(Beginning of Dataset records)

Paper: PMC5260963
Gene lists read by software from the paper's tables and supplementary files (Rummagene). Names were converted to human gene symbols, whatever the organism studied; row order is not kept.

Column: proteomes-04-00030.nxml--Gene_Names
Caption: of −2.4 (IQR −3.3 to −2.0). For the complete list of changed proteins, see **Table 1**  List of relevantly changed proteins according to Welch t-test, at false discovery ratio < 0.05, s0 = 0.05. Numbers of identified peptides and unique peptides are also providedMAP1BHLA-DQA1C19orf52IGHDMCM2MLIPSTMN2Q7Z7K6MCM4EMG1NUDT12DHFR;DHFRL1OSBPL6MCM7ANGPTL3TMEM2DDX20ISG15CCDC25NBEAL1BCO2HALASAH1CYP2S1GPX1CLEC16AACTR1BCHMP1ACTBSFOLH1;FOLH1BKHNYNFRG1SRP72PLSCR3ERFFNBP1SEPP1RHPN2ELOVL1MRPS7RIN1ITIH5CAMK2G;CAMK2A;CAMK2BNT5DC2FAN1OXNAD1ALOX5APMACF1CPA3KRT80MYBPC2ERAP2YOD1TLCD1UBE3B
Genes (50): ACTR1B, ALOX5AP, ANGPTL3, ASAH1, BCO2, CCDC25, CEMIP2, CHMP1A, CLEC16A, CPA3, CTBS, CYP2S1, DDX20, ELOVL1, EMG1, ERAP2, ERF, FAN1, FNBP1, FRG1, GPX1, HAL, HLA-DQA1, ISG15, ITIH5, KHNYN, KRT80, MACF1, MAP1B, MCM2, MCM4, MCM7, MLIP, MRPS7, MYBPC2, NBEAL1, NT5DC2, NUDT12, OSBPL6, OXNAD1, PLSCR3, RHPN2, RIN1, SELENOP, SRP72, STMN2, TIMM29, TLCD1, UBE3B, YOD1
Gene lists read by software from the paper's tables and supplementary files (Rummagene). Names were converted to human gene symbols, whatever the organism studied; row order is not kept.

(End of Dataset records)

Retype the material word for word, including every line.

Paper: PMC5260963
Gene lists read by software from the paper's tables and supplementary files (Rummagene). Names were converted to human gene symbols, whatever the organism studied; row order is not kept.

Column: proteomes-04-00030.nxml--Gene_Names
Caption: of −2.4 (IQR −3.3 to −2.0). For the complete list of changed proteins, see **Table 1**  List of relevantly changed proteins according to Welch t-test, at false discovery ratio < 0.05, s0 = 0.05. Numbers of identified peptides and unique peptides are also providedMAP1BHLA-DQA1C19orf52IGHDMCM2MLIPSTMN2Q7Z7K6MCM4EMG1NUDT12DHFR;DHFRL1OSBPL6MCM7ANGPTL3TMEM2DDX20ISG15CCDC25NBEAL1BCO2HALASAH1CYP2S1GPX1CLEC16AACTR1BCHMP1ACTBSFOLH1;FOLH1BKHNYNFRG1SRP72PLSCR3ERFFNBP1SEPP1RHPN2ELOVL1MRPS7RIN1ITIH5CAMK2G;CAMK2A;CAMK2BNT5DC2FAN1OXNAD1ALOX5APMACF1CPA3KRT80MYBPC2ERAP2YOD1TLCD1UBE3B
Genes (50): ACTR1B, ALOX5AP, ANGPTL3, ASAH1, BCO2, CCDC25, CEMIP2, CHMP1A, CLEC16A, CPA3, CTBS, CYP2S1, DDX20, ELOVL1, EMG1, ERAP2, ERF, FAN1, FNBP1, FRG1, GPX1, HAL, HLA-DQA1, ISG15, ITIH5, KHNYN, KRT80, MACF1, MAP1B, MCM2, MCM4, MCM7, MLIP, MRPS7, MYBPC2, NBEAL1, NT5DC2, NUDT12, OSBPL6, OXNAD1, PLSCR3, RHPN2, RIN1, SELENOP, SRP72, STMN2, TIMM29, TLCD1, UBE3B, YOD1
Gene lists read by software from the paper's tables and supplementary files (Rummagene). Names were converted to human gene symbols, whatever the organism studied; row order is not kept.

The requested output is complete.